SUPPLIED MATERIAL below:

EMBL GEMs Pacificimonas flava JLT2012: Alternate Carbon Metabolism
Organism: Pacificimonas flava JLT2012
63 reactions and 45 genes.
The model file names no subsystems; reactions are grouped by the subsystem or pathway that their identifiers have in BiGG, VMH, KEGG or MetaCyc.

1. 3-(3-hydroxy-phenyl)propionate hydroxylase (3HPPPNH), EC 1.14.13.127
   3-(3-hydroxy-phenyl)propionate + H+ + NADH + O2 => 3-(2,3-Dihydroxyphenyl)propanoate + H2O + NAD+  (cytosol)
   Genes: WP_088711909.1

2. 2,3-dihydroxypheylpropionate 1,2-dioxygenase (HPPPNDO), EC 1.13.11.16
   3-(2,3-Dihydroxyphenyl)propanoate + O2 => H+ + 2-Hydroxy-6-oxonona-2,4-diene-1,9-dioate  (cytosol)

3. 2-hydroxy-6-ketonona-2,4-dienedioic acid hydrolase (HKNDDH), EC 3.7.1.14
   H2O + 2-Hydroxy-6-oxonona-2,4-diene-1,9-dioate => H+ + 2-Oxopent-4-enoate + Succinate  (cytosol)

4. 2-oxopent-4-enoate hydratase (OP4ENH), EC 4.2.1.80
   H2O + 2-Oxopent-4-enoate => 4-Hydroxy-2-oxopentanoate  (cytosol)
   Genes: WP_088711902.1

5. 4-hydroxy-2-oxopentanoate aldolase (HOPNTAL), EC 4.1.3.39
   4-Hydroxy-2-oxopentanoate => Acetaldehyde + Pyruvate  (cytosol)
   Genes: WP_088711913.1

6. Aldehyde dehydrogenase (acetaldehyde, NAD) (ALDD2x), EC 1.2.1.5
   Acetaldehyde + H2O + NAD+ => Acetate + 2 H+ + NADH  (cytosol)
   Genes: WP_088712477.1

7. Methylisocitrate lyase (MCITL2), EC 4.1.3.30
   Methylisocitrate <=> Pyruvate + Succinate  (cytosol)
   Genes: WP_088712538.1

8. 5-dehydro-D-gluconate reductase (5DGLCNR), EC 1.1.1.69
   5-Dehydro-D-gluconate + H+ + NADPH <=> D-Gluconate + NADP+  (cytosol)
   Genes: WP_088713635.1

9. Acetate-CoA ligase (ADP-forming) (ACCOAL), EC 6.2.1.13
   ATP + CoA + Propionate (n-C3:0) => ADP + Phosphate + Propanoyl-CoA  (cytosol)
   Genes: WP_088712907.1

10. 2-methylcitrate synthase (MCITS), EC 2.3.3.5
   H2O + Oxaloacetate + Propanoyl-CoA => 2-Methylcitrate + CoA + H+  (cytosol)

11. 2-methylcitrate dehydratase (MCITD), EC 4.2.1.79
   2-Methylcitrate => Cis-2-Methylaconitate + H2O  (cytosol)

12. 2-methylisocitrate dehydratase (MICITDr), EC 4.2.1.99
   Cis-2-Methylaconitate + H2O <=> Methylisocitrate  (cytosol)
   Genes: WP_088711334.1

13. N-acetylmuramate 6-phosphate hydrolase (ACM6PH), EC 4.2.1.126
   N-acetylmuramate 6-phosphate + H2O => N-Acetyl-D-glucosamine 6-phosphate + D-Lactate  (cytosol)

14. N-acetylglucosamine-6-phosphate deacetylase (AGDC), EC 3.5.1.25
   N-Acetyl-D-glucosamine 6-phosphate + H2O => Acetate + D-Glucosamine 6-phosphate  (cytosol)
   Genes: WP_088713342.1

15. N-acetylmannosamine 6-phosphate epimerase (AMANAPEr), EC 5.1.3.9
   N-Acetyl-D-mannosamine 6-phosphate <=> N-Acetyl-D-glucosamine 6-phosphate  (cytosol)

16. Alcohol dehydrogenase (methanol) (ALCD1), EC 1.1.1.244
   Methanol + NAD+ <=> Formaldehyde + H+ + NADH  (cytosol)
   Genes: WP_088712164.1

17. Alcohol dehydrogenase (glycerol) (ALCD19), EC 1.1.1.72
   D-Glyceraldehyde + H+ + NADH <=> Glycerol + NAD+  (cytosol)
   Genes: WP_088712164.1 or WP_088712746.1

18. Glycerol kinase (GLYK), EC 2.7.1.30
   ATP + Glycerol => ADP + Glycerol 3-phosphate + H+  (cytosol)
   Genes: WP_088713117.1

19. Glycerol-3-phosphate dehydrogenase (NADP) (G3PD2), EC 1.1.1.94
   Glycerol 3-phosphate + NADP+ <=> Dihydroxyacetone phosphate + H+ + NADPH  (cytosol)
   Genes: WP_088711543.1

20. Alcohol dehydrogenase (butanol) (ALCD4), EC 1.1.1, 1.1.1.-
   NAD+ + Butanol <=> Butanal + H+ + NADH  (cytosol)
   Genes: WP_088712164.1

21. Aldehyde dehydrogenase (phenylacetaldehyde, NAD) (ALDD19xr), EC 1.2.1.5
   H2O + NAD+ + Phenylacetaldehyde <=> 2 H+ + NADH + Phenylacetic acid  (cytosol)
   Genes: WP_088712477.1

22. N-acetyl-D-mannosamine kinase (AMANK), EC 2.7.1.60
   N-Acetyl-D-mannosamine + ATP => N-Acetyl-D-mannosamine 6-phosphate + ADP + H+  (cytosol)
   Genes: WP_088711976.1

23. L-fucose isomerase (ARABDI), EC 5.3.1.3
   D Arabinose <=> D-Ribulose  (cytosol)
   Genes: WP_088711074.1

24. L-arabinose isomerase (ARAI), EC 5.3.1.4
   L-Arabinose <=> L-Ribulose  (cytosol)

25. L-ribulokinase (L-ribulose) (RBK_L1), EC 2.7.1.16
   ATP + L-Ribulose => ADP + H+ + L-Ribulose 5-phosphate  (cytosol)

26. L-ribulose-phosphate 4-epimerase (RBP4E), EC 5.1.3.4
   L-Ribulose 5-phosphate <=> D-Xylulose 5-phosphate  (cytosol)
   Genes: WP_088711883.1

27. 3,5-cyclic-nucleotide phosphodiesterase (CDGUNPD)
   H2O + Cyclic diguanosine monophosphate => H+ + 5-Phosphoguanylyl(3->5)guanosine  (cytosol)
   Genes: WP_088711109.1 or WP_088711536.1 or WP_088711855.1 or WP_088712443.1 or WP_088712911.1 or WP_088713693.1

28. Cytidine hydrolase (CYTDH), EC 3.2.2.8
   Cytidine + H2O => Cytosine + D-Ribose  (cytosol)

29. Ribokinase (RBK), EC 2.7.1.15
   ATP + D-Ribose => ADP + H+ + Alpha-D-Ribose 5-phosphate  (cytosol)
   Genes: WP_088711426.1

30. Phosphopentomutase (PPM), EC 5.4.2, 5.4.2.2, 5.4.2.7
   Alpha-D-Ribose 1-phosphate <=> Alpha-D-Ribose 5-phosphate  (cytosol)
   Genes: WP_088712499.1

31. Deoxyribokinase (DRBK), EC 2.7.1.15
   ATP + Deoxyribose => 2-Deoxy-D-ribose 5-phosphate + ADP + H+  (cytosol)
   Genes: WP_088711426.1

32. Phosphopentomutase 2 (deoxyribose) (PPM2), EC 5.4.2.7
   2-Deoxy-D-ribose 1-phosphate <=> 2-Deoxy-D-ribose 5-phosphate  (cytosol)

33. Beta-fructofuranosidase (FFSD), EC 3.2.1.26
   H2O + Sucrose 6-phosphate => D-Fructose + D-Glucose 6-phosphate  (cytosol)

34. Hexokinase (D-fructose:ATP) (HEX7), EC 2.7.1.4
   ATP + D-Fructose => ADP + D-Fructose 6-phosphate + H+  (cytosol)
   Genes: WP_088711426.1

35. Mannose-6-phosphate isomerase (MAN6PI), EC 5.3.1.8
   D-Mannose 6-phosphate <=> D-Fructose 6-phosphate  (cytosol)
   Genes: WP_088712944.1 or WP_088713041.1

36. Phosphoglucomutase (PGMT), EC 5.4.2.5
   D-Glucose 1-phosphate <=> D-Glucose 6-phosphate  (cytosol)
   Genes: WP_088711532.1

37. Alpha,alpha-trehalose-phosphate synthase (UDP-forming) (TRE6PS), EC 2.4.1.15
   D-Glucose 6-phosphate + UDPglucose => H+ + Alpha,alpha'-Trehalose 6-phosphate + UDP  (cytosol)
   Genes: WP_088710877.1

38. Trehalose-phosphatase (TRE6PP), EC 3.1.3.12
   H2O + Alpha,alpha'-Trehalose 6-phosphate => Phosphate + Trehalose  (cytosol)
   Genes: WP_088710877.1 or WP_088710879.1

39. Alpha,alpha-trehalase (TREH), EC 3.2.1.28
   H2O + Trehalose => 2 D-Glucose  (cytosol)

40. Formyl-CoA Transferase (FORCT), EC 2.8.3.16
   Formyl-CoA + Oxalate <=> Formate + Oxalyl-CoA  (cytosol)
   Genes: WP_088711638.1

41. Aldose-1-epimerase (GALM2pp), EC 5.1.3.3
   Beta D-Galactose => D-Galactose  (periplasm)
   Genes: WP_088711502.1

42. Hydroxypyruvate isomerase (HPYRI), EC 5.3.1.22
   Hydroxypyruvate <=> 2-Hydroxy-3-oxopropanoate  (cytosol)

43. Tartronate semialdehyde reductase (TRSARr), EC 1.1.1.60
   2-Hydroxy-3-oxopropanoate + H+ + NADH <=> (R)-Glycerate + NAD+  (cytosol)
   Genes: WP_088712278.1

44. Hydroxypyruvate reductase (NADH) (HPYRRx), EC 1.1.1.81
   H+ + Hydroxypyruvate + NADH => (R)-Glycerate + NAD+  (cytosol)
   Genes: WP_088711758.1 or WP_088713296.1

45. Ketoinositol reductase (INOSR)
   Myo-Inositol + NADP+ <=> H+ + NADPH + 2-Inosose  (cytosol)

46. Lactaldehyde dehydrogenase (LCADi), EC 1.2.1.22
   H2O + L-Lactaldehyde + NAD+ => 2 H+ + L-Lactate + NADH  (cytosol)
   Genes: WP_088712746.1

47. Lacaldehyde reductase (S-propane-1,2-diol forming) (LCARS), EC 1.1.1.77
   H+ + L-Lactaldehyde + NADH <=> (S)-Propane-1,2-diol + NAD+  (cytosol)
   Genes: WP_088712164.1

48. Methylmalonyl-CoA mutase (MMM)
   Succinyl-CoA => (S)-Methylmalonyl-CoA  (cytosol)
   Genes: WP_088710960.1

49. Methylmalonyl-CoA decarboxylase (MMCD), EC 4.1.1.9
   H+ + (S)-Methylmalonyl-CoA => CO2 + Propanoyl-CoA  (cytosol)

50. Methylmalonyl-CoA epimerase (MME), EC 5.1.99.1
   (R)-Methylmalonyl-CoA <=> (S)-Methylmalonyl-CoA  (cytosol)
   Genes: WP_088712574.1 or WP_088713277.1

51. Methylmalonyl-CoA mutase (MMM2), EC 5.4.99.2
   Succinyl-CoA => (R)-Methylmalonyl-CoA  (cytosol)
   Genes: WP_088710960.1

52. Ring 1,2-phenylacetyl-CoA epoxidase (NADPH) (PACCOAE)
   H+ + NADPH + O2 + Phenylacetyl-CoA => H2O + NADP+ + Ring 1,2-epoxyphenylacetyl-CoA  (cytosol)

53. Ring 1,2-epoxyphenylacetyl-CoA isomerase (oxepin-CoA forming) (REPHACCOAI)
   Ring 1,2-epoxyphenylacetyl-CoA <=> 2-oxepin-2(3H)-ylideneacetyl-CoA  (cytosol)
   Genes: WP_088711009.1

54. Oxepin-CoA hydrolase/ 3-oxo-5,6-dehydrosuberyl-CoA semialdehyde dehydrogenase (NADP+) (OXCOAHDH)
   2-oxepin-2(3H)-ylideneacetyl-CoA + 2 H2O + NADP+ => 3-oxo-5,6-dehydrosuberyl-CoA + 2 H+ + NADPH  (cytosol)
   Genes: WP_088711896.1

55. 3-oxo-5,6-dehydrosuberyl-CoA thiolase (OXDHCOAT), EC 2.3.1.223
   3-oxo-5,6-dehydrosuberyl-CoA + CoA => 2,3-dehydroadipyl-CoA + Acetyl-CoA  (cytosol)
   Genes: WP_088711009.1 and WP_088711336.1

56. 2,3-dehydroadipyl-CoA hydratase (DHACOAH), EC 4.2.1.17
   2,3-dehydroadipyl-CoA + H2O <=> (3S)-3-Hydroxyadipyl-CoA  (cytosol)
   Genes: WP_088712640.1

57. 3-hydroxyadipyl-CoA dehydrogenase (NAD+) (HADPCOADH3), EC 1.1.1.35
   (3S)-3-Hydroxyadipyl-CoA + NAD+ <=> H+ + NADH + 3-Oxoadipyl-CoA  (cytosol)

58. Phosphomannomutase (PMANM), EC 5.4.2.8
   D-Mannose 1-phosphate <=> D-Mannose 6-phosphate  (cytosol)
   Genes: WP_088712062.1

59. Taurine dioxygenase (TAUDO), EC 1.14.11.17
   2-Oxoglutarate + O2 + Taurine => Aminoacetaldehyde + CO2 + H+ + Sulfite + Succinate  (cytosol)
   Genes: WP_088711915.1

60. UDPglucose 4-epimerase (UDPG4E), EC 5.1.3.2
   UDPglucose <=> UDPgalactose  (cytosol)
   Genes: WP_088711170.1 or WP_088713285.1

61. Uridine hydrolase (URIH), EC 3.2.2.3
   H2O + Uridine => D-Ribose + Uracil  (cytosol)

62. 4-methyl-2-oxopentaoate dehydrogenase (ferredoxin) (VOR1b)
   4-Methyl-2-oxopentanoate + CoA + Ferredoxin (oxidized form 4:2) <=> CO2 + H+ + Isovaleryl-CoA + Ferredoxin (reduced form 4:2)  (cytosol)

63. 3-methyl-2-oxopentanoate dehydrogenase (ferredoxin) (VOR3b)
   (S)-3-Methyl-2-oxopentanoate + CoA + Ferredoxin (oxidized form 4:2) <=> CO2 + H+ + 2-Methylbutanoyl-CoA + Ferredoxin (reduced form 4:2)  (cytosol)

Genes: WP_088711909.1, WP_088713635.1, WP_088712907.1, WP_088713342.1, WP_088712164.1, WP_088712746.1, WP_088712477.1, WP_088711976.1, WP_088711074.1, WP_088711109.1, WP_088711536.1, WP_088711855.1, WP_088712443.1, WP_088712911.1, WP_088713693.1, WP_088712640.1, WP_088711426.1, WP_088711638.1, WP_088711543.1, WP_088711502.1, WP_088713117.1, WP_088711913.1, WP_088711758.1, WP_088713296.1, WP_088712944.1, WP_088713041.1, WP_088712538.1, WP_088711334.1, WP_088712574.1, WP_088713277.1, WP_088710960.1, WP_088711902.1, WP_088711896.1, WP_088711009.1, WP_088711336.1, WP_088711532.1, WP_088712062.1, WP_088712499.1, WP_088711883.1, WP_088711915.1, WP_088710877.1, WP_088710879.1, WP_088712278.1, WP_088711170.1, WP_088713285.1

End of SUPPLIED MATERIAL.

→ **PROBLEM TO SOLVE**: Write the opening line of the data above and every line after it, exactly, stopping once you have written the line with "5. 4-hydroxy-2-oxopentanoate aldolase".

→ **COMPLETED TASK**:
EMBL GEMs Pacificimonas flava JLT2012: Alternate Carbon Metabolism
Organism: Pacificimonas flava JLT2012
63 reactions and 45 genes.
The model file names no subsystems; reactions are grouped by the subsystem or pathway that their identifiers have in BiGG, VMH, KEGG or MetaCyc.

1. 3-(3-hydroxy-phenyl)propionate hydroxylase (3HPPPNH), EC 1.14.13.127
   3-(3-hydroxy-phenyl)propionate + H+ + NADH + O2 => 3-(2,3-Dihydroxyphenyl)propanoate + H2O + NAD+  (cytosol)
   Genes: WP_088711909.1

2. 2,3-dihydroxypheylpropionate 1,2-dioxygenase (HPPPNDO), EC 1.13.11.16
   3-(2,3-Dihydroxyphenyl)propanoate + O2 => H+ + 2-Hydroxy-6-oxonona-2,4-diene-1,9-dioate  (cytosol)

3. 2-hydroxy-6-ketonona-2,4-dienedioic acid hydrolase (HKNDDH), EC 3.7.1.14
   H2O + 2-Hydroxy-6-oxonona-2,4-diene-1,9-dioate => H+ + 2-Oxopent-4-enoate + Succinate  (cytosol)

4. 2-oxopent-4-enoate hydratase (OP4ENH), EC 4.2.1.80
   H2O + 2-Oxopent-4-enoate => 4-Hydroxy-2-oxopentanoate  (cytosol)
   Genes: WP_088711902.1

5. 4-hydroxy-2-oxopentanoate aldolase (HOPNTAL), EC 4.1.3.39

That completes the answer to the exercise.